> _Material provided_
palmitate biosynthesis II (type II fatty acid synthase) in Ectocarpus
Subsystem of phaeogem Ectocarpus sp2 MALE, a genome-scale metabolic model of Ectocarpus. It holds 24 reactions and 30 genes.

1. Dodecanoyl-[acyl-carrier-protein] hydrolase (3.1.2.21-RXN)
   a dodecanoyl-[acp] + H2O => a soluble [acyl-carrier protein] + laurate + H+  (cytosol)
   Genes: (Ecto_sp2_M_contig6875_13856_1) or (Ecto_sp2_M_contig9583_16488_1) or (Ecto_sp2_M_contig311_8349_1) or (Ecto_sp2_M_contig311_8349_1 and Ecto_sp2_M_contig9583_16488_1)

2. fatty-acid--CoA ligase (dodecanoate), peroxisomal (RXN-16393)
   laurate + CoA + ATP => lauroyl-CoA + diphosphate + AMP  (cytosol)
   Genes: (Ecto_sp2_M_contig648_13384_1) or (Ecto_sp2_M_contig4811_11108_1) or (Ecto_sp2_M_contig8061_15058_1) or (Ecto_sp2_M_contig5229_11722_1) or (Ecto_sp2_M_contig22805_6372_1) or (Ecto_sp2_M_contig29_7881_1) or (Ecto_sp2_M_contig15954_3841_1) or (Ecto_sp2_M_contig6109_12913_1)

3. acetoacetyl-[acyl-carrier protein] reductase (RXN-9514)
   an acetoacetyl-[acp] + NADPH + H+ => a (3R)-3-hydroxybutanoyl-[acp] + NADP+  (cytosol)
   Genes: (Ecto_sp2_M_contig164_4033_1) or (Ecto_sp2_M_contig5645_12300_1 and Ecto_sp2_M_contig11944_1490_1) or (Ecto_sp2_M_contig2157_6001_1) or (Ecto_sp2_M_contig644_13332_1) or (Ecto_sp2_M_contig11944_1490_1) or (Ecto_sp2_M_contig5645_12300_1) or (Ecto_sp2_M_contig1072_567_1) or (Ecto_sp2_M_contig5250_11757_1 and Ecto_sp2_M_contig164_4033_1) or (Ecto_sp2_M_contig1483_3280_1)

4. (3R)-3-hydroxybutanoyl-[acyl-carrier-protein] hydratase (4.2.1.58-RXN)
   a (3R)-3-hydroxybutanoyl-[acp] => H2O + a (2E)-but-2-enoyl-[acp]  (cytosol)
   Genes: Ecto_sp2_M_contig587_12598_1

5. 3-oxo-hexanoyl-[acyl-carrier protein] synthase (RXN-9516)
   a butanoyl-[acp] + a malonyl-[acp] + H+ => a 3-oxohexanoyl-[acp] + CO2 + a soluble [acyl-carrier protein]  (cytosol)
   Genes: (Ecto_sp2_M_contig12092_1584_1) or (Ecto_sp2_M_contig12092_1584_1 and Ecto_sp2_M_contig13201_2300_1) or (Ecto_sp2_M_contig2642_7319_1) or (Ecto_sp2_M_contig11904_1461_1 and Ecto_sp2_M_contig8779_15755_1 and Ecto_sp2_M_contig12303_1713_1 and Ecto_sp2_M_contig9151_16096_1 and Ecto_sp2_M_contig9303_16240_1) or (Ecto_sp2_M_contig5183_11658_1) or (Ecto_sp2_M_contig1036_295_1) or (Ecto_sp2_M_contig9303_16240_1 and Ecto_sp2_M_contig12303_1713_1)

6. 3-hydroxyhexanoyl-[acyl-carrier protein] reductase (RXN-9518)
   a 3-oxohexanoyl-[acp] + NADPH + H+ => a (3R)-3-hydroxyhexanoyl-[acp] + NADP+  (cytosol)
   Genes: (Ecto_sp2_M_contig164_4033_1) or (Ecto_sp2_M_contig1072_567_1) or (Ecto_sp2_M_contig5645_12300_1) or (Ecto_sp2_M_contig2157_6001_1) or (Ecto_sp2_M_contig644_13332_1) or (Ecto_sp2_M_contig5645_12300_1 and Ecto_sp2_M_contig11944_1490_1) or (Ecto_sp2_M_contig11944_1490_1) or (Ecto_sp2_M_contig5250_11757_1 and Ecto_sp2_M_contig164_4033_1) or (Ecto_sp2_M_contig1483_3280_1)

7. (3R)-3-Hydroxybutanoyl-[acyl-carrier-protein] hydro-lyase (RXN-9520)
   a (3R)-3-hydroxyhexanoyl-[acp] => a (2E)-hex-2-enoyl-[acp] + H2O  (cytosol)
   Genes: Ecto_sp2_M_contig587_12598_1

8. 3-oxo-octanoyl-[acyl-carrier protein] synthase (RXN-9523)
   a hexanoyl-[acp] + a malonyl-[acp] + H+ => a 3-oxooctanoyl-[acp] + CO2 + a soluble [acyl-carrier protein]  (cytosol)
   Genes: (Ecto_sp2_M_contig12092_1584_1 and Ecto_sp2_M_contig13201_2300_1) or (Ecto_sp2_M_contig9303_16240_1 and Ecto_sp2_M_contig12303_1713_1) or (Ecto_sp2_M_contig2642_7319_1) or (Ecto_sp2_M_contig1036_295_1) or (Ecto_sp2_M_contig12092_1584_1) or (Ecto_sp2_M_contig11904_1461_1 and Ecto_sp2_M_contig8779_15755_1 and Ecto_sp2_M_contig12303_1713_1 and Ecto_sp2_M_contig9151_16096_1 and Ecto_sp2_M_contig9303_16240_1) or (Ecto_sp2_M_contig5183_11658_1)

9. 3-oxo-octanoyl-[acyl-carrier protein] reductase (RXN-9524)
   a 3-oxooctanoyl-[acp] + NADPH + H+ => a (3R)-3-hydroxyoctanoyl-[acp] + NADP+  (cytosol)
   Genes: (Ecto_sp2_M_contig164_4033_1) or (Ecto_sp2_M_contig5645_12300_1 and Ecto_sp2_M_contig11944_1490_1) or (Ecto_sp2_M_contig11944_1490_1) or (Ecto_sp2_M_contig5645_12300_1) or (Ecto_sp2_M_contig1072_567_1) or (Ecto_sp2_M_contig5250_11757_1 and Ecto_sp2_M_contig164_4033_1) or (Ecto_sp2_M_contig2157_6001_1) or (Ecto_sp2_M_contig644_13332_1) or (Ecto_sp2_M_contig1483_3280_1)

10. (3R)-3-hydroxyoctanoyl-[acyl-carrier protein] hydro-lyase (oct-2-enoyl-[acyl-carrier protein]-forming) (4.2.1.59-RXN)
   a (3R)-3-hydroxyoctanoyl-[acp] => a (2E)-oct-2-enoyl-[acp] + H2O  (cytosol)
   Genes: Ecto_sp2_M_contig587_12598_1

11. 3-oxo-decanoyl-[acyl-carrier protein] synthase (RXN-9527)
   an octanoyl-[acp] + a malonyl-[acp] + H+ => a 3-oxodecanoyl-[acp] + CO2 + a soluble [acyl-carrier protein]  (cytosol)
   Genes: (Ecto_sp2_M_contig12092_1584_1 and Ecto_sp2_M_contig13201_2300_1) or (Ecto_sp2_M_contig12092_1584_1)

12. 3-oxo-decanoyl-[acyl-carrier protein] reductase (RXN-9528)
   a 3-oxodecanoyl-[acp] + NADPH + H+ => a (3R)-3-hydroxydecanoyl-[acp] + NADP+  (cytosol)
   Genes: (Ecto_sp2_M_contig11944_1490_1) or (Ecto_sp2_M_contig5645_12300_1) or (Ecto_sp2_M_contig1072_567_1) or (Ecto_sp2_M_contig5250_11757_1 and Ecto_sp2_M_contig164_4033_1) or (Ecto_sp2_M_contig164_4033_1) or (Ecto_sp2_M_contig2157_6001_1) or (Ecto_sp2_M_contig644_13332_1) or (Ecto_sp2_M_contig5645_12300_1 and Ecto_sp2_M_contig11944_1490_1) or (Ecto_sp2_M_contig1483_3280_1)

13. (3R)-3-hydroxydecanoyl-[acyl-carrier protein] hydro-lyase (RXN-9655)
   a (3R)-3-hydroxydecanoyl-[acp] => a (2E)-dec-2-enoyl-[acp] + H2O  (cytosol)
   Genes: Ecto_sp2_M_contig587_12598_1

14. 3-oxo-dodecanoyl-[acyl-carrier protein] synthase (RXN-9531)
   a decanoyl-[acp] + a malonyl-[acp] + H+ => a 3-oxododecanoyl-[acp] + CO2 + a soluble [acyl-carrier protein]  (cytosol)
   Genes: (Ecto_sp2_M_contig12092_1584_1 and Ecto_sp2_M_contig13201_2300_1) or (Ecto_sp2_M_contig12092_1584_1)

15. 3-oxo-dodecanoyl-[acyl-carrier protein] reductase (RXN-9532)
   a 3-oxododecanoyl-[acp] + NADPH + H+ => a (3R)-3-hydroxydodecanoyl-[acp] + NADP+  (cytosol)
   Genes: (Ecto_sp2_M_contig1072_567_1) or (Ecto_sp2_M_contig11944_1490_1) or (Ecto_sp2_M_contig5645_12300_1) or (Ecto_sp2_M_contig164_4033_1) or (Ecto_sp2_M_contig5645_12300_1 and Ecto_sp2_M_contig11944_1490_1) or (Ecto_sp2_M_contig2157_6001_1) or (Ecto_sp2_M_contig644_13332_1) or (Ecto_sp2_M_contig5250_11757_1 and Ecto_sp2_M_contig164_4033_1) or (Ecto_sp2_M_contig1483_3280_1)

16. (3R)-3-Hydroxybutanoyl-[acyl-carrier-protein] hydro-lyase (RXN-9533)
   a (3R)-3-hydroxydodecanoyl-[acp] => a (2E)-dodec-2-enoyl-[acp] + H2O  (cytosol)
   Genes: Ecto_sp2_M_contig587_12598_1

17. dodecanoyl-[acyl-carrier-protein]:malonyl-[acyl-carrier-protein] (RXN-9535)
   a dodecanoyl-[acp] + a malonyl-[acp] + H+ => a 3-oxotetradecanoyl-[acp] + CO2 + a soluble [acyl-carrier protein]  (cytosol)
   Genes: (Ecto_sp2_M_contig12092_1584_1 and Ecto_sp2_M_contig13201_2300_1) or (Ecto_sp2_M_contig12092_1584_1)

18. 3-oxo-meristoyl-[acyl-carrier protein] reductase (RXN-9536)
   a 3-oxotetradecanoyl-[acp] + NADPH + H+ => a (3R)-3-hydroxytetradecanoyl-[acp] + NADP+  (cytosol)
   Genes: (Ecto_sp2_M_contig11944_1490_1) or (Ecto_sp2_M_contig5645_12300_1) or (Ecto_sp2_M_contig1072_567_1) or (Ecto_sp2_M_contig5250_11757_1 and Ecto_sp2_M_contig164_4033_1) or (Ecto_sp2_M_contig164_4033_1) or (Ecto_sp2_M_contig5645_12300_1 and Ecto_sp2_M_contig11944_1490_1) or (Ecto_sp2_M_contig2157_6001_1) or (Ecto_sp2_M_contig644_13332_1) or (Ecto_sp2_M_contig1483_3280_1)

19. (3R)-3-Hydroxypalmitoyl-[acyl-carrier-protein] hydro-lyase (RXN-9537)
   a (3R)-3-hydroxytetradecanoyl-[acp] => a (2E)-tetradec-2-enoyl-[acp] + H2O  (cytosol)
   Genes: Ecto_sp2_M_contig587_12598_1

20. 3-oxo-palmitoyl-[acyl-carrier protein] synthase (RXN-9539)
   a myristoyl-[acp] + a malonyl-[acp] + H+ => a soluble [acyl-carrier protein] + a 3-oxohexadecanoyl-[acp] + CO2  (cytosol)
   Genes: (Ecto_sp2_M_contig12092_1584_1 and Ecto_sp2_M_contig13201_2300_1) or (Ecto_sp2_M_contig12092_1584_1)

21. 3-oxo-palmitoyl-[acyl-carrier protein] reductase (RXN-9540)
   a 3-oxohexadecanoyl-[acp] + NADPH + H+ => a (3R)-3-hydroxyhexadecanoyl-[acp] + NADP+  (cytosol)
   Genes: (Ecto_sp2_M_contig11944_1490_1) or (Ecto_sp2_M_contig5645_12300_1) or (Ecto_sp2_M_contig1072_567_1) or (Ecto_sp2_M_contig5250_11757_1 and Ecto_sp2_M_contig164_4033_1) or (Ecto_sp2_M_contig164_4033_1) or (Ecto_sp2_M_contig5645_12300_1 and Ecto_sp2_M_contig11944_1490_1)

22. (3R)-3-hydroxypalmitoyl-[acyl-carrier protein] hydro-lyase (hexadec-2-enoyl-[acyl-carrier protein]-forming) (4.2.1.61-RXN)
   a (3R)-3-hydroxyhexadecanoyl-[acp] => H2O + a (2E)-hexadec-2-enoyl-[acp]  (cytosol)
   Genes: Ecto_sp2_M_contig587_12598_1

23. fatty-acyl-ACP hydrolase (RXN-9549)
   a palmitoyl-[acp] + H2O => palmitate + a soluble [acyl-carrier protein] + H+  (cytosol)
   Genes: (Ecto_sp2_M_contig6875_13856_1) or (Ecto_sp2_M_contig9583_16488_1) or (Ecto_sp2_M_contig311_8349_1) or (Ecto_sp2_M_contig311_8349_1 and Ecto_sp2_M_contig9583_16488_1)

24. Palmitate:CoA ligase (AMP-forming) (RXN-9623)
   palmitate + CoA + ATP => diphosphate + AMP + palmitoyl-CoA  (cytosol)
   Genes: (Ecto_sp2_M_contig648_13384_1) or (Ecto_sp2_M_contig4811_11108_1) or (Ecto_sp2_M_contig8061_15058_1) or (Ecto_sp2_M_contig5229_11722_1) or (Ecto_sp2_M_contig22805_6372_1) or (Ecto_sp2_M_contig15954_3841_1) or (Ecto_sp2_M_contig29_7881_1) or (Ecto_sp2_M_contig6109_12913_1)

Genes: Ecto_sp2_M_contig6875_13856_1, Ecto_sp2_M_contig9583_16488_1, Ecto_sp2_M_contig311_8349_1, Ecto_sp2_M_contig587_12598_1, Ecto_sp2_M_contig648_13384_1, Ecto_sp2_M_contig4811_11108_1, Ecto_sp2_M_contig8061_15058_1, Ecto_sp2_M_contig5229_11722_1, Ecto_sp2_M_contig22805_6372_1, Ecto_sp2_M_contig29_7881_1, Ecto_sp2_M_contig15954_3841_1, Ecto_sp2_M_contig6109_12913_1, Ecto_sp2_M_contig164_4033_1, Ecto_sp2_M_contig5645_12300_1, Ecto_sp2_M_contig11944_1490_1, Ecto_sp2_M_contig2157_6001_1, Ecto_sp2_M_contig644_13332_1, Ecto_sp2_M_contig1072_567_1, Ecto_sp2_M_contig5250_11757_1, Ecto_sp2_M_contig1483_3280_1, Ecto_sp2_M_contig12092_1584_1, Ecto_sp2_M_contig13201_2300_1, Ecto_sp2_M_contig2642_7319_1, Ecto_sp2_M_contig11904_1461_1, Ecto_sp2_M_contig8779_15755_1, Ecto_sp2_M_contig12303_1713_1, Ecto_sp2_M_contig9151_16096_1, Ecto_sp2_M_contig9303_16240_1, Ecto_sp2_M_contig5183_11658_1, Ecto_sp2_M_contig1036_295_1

> _Task requirements_
Using the material, show each line where the string "hydroxydodecanoyl" can be found.

> _Finished exercise_
   a 3-oxododecanoyl-[acp] + NADPH + H+ => a (3R)-3-hydroxydodecanoyl-[acp] + NADP+  (cytosol)
   a (3R)-3-hydroxydodecanoyl-[acp] => a (2E)-dodec-2-enoyl-[acp] + H2O  (cytosol)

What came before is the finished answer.